*** Raw data Section Begins ***

One subsystem of temp_beforeGIMME (diCenzo-Lab/011_2023_Soybean_FBA), a genome-scale metabolic model of an organism or community that the file does not name: 8 reactions and 18 genes.
The model file names no subsystems; reactions are grouped by the subsystem or pathway that their identifiers have in BiGG, VMH, KEGG or MetaCyc.

reaction | equation | compartment | EC | gene rule | PMID
Bacteroid_HSK | Bacteroid_atp + Bacteroid_hom__L -> Bacteroid_adp + Bacteroid_h + Bacteroid_phom | cytosol | - | Bacteroid_blr1315 | -
Bacteroid_GLYDHD | Bacteroid_gly + Bacteroid_h + Bacteroid_lpro -> Bacteroid_alpro + Bacteroid_co2 | cytosol | - | Bacteroid_blr5753 | -
Bacteroid_THRS | Bacteroid_h2o + Bacteroid_phom -> Bacteroid_pi + Bacteroid_thr__L | cytosol | - | Bacteroid_bll4777 or Bacteroid_bll7236 or Bacteroid_blr1181 | -
Bacteroid_THRAr | Bacteroid_thr__L -> Bacteroid_acald + Bacteroid_gly | cytosol | - | Bacteroid_bll4016 or Bacteroid_blr5707 | -
Bacteroid_GLYTA | Bacteroid_akg + Bacteroid_gly -> Bacteroid_glu__L + Bacteroid_glx | cytosol | - | Bacteroid_bll6037 or Bacteroid_bll6039 or Bacteroid_blr0373 | -
Bacteroid_PDHc | Bacteroid_dhlpro + Bacteroid_nad -> Bacteroid_h + Bacteroid_lpro + Bacteroid_nadh | cytosol | - | Bacteroid_bll0449 or Bacteroid_bll4778 or Bacteroid_blr3722 or Bacteroid_blr6334 | -
Bacteroid_SERD_L | Bacteroid_ser__L -> Bacteroid_nh3 + Bacteroid_pyr | cytosol | - | Bacteroid_bll1413 or Bacteroid_bll4731 or Bacteroid_bll5902 or Bacteroid_bll6502 | -
Bacteroid_SPT | Bacteroid_pyr + Bacteroid_ser__L -> Bacteroid_ala__L + Bacteroid_hpyr | cytosol | - | Bacteroid_bll6037 or Bacteroid_bll6039 or Bacteroid_blr0373 | -

Genes: Bacteroid_blr5753, Bacteroid_bll6037, Bacteroid_bll6039, Bacteroid_blr0373, Bacteroid_blr1315, Bacteroid_bll0449, Bacteroid_bll4778, Bacteroid_blr3722, Bacteroid_blr6334, Bacteroid_bll1413, Bacteroid_bll4731, Bacteroid_bll5902, Bacteroid_bll6502, Bacteroid_bll4016, Bacteroid_blr5707, Bacteroid_bll4777, Bacteroid_bll7236, Bacteroid_blr1181

Subsystem: bja00260
Path2Models BMID000000142809: Nitrogen metabolism
Organism: Actinobacillus suis H91-0380
20 reactions and 10 genes.
The model assigns no subsystems; reactions are grouped by the KEGG pathway of their KEGG reaction. Arrows are two-way because the pipeline did not curate directions.

1. L-Glutamate:ammonia ligase (ADP-forming) (MNXR32767_i), EC 6.3.1.2
   H(+) + L-glutamine zwitterion + ADP + phosphate ⇌ NH4(+) + ATP + L-glutamate  (intracellular)
   Genes: ASU2_07480

2. L-Glutamate:NADP+ oxidoreductase (deaminating) (MNXR33333_i), EC 1.4.1.13, 1.4.1.2, 1.4.1.3, 1.4.1.4
   H2O + NADP(+) + L-glutamate ⇌ H(+) + NH4(+) + 2-oxoglutarate + NADPH  (intracellular)
   Genes: ASU2_02515

3. L-glutamate:NAD+ oxidoreductase (deaminating) (MNXR32818_i), EC 1.4.1.2, 1.4.1.3, 1.4.1.4
   H2O + NAD(+) + L-glutamate ⇌ H(+) + NADH(2-) + NH4(+) + 2-oxoglutarate  (intracellular)
   Genes: ASU2_02515

4. L-glutamate:NAD+ oxidoreductase (transaminating) (MNXR31608_i), EC 1.4.1.14
   H(+) + NADH(2-) + 2-oxoglutarate + L-glutamine zwitterion ⇌ NAD(+) + 2 L-glutamate  (intracellular)
   Genes: ASU2_02515

5. L-Glutamate:NADP+ oxidoreductase (transaminating) (MNXR31609_i), EC 1.4.1.13
   H(+) + 2-oxoglutarate + L-glutamine zwitterion + NADPH ⇌ NADP(+) + 2 L-glutamate  (intracellular)
   Genes: ASU2_02515

6. nitrite:NADP+ oxidoreductase (MNXR6576_i), EC 1.7.1.1, 1.7.1.2, 1.7.1.3
   H(+) + nitrate + NADPH ⇌ nitrite + H2O + NADP(+)  (intracellular)
   Genes: ASU2_10280 or ASU2_10295

7. Nitrite reductase (NAD(P)H) (MNXR55794_i), EC 1.7.1.4
   5 H(+) + nitrite + 3 NADPH ⇌ NH4(+) + 2 H2O + 3 NADP(+)  (intracellular)
   Genes: ASU2_06665

8. ammonia:ferricytochrome-c oxidoreductase (MNXR16264_i), EC 1.7.2.2
   6 H(+) + nitrite + 6 ferrocytochrome c ⇌ NH4(+) + 2 H2O + 6 ferricytochrome c  (intracellular)
   Genes: ASU2_06665

9. nitric-oxide:ferricytochrome-c oxidoreductase (MNXR14661_i), EC 1.7.2.1
   H2O + nitric oxide + ferricytochrome c ⇌ H(+) + nitrite + ferrocytochrome c  (intracellular)
   Genes: ASU2_07220

10. nitrite:acceptor oxidoreductase (MNXR56726_i), EC 1.7.99.4
   nitrite + H2O + an oxidized electron acceptor ⇌ nitrate + AH2  (intracellular)
   Genes: ASU2_10280 or ASU2_10295

11. nitrite:ferredoxin oxidoreductase (MNXR7602_i), EC 1.7.7.2
   nitrite + 2 oxidized ferredoxin + H2O ⇌ 2 reduced ferredoxin + nitrate  (intracellular)
   Genes: ASU2_10280 or ASU2_10295

12. reduced ferredoxin:dinitrogen oxidoreductase (ATP-hydrolysing) (MNXR56267_i), EC 1.18.6.1
   8 H(+) + 8 reduced ferredoxin + 16 H2O + 16 ATP + dinitrogen ⇌ 2 NH4(+) + 8 oxidized ferredoxin + 16 ADP + 16 phosphate + H2  (intracellular)
   Genes: ASU2_00735

13. Ammonia:ferredoxin oxidoreductase (MNXR56716_i), EC 1.7.7.1
   7 H(+) + nitrite + 6 reduced ferredoxin ⇌ NH4(+) + 6 oxidized ferredoxin + 2 H2O  (intracellular)
   Genes: ASU2_06665

14. Reduced flavodoxin:dinitrogen oxidoreductase (ATP-hydrolysing) (MNXR59798_i), EC 1.19.6.1
   H2O + ATP + 6 a reduced flavodoxin + dinitrogen ⇌ 2 NH4(+) + 6 an oxidized flavodoxin + ADP + phosphate  (intracellular)
   Genes: ASU2_00735

15. Carbon-dioxide:ammonia ligase (ADP-forming,carbamate-phosphorylating) (MNXR6370_i), EC 6.3.4.16
   3 H(+) + carbamoyl phosphate(2-) + 2 ADP + phosphate ⇌ CO(2) + NH4(+) + H2O + 2 ATP  (intracellular)
   Genes: ASU2_07175

16. carbonate hydro-lyase (carbon-dioxide-forming) (MNXR2856_i), EC 1.6.5.4, 4.2.1.1
   H(+) + bicarbonate ⇌ CO(2) + H2O  (intracellular)
   Genes: ASU2_03450 or ASU2_08145

17. NIRBD-RXN.c (MNXR55793_i), EC 1.6.6.-, 1.7.1.4
   5 H(+) + 3 NADH(2-) + nitrite ⇌ NH4(+) + 2 H2O + 3 NAD(+)  (intracellular)
   Genes: ASU2_06665

18. nitrite:NAD+ oxidoreductase (MNXR10236_i), EC 1.17.3.2, 1.7.1.1, 1.7.1.2
   H(+) + NADH(2-) + nitrate ⇌ nitrite + H2O + NAD(+)  (intracellular)
   Genes: ASU2_10280 or ASU2_10295

19. nitric-oxide:oxidized azurin oxidoreductase (MNXR59187_i), EC 1.7.2.1
   H2O + nitric oxide + an oxidized azurin ⇌ H(+) + nitrite + a reduced azurin  (intracellular)
   Genes: ASU2_07220

20. ATP:carbamate phosphotransferase (MNXR5992_i), EC 2.7.2.2, 6.3.4.16
   ATP + carbamate ⇌ carbamoyl phosphate(2-) + ADP  (intracellular)
   Genes: ASU2_07175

*** Raw data Section Ends ***

> Work item
How many lines in this material contain the string "ferrocytochrome"? Only the number is wanted.

> Answer below
2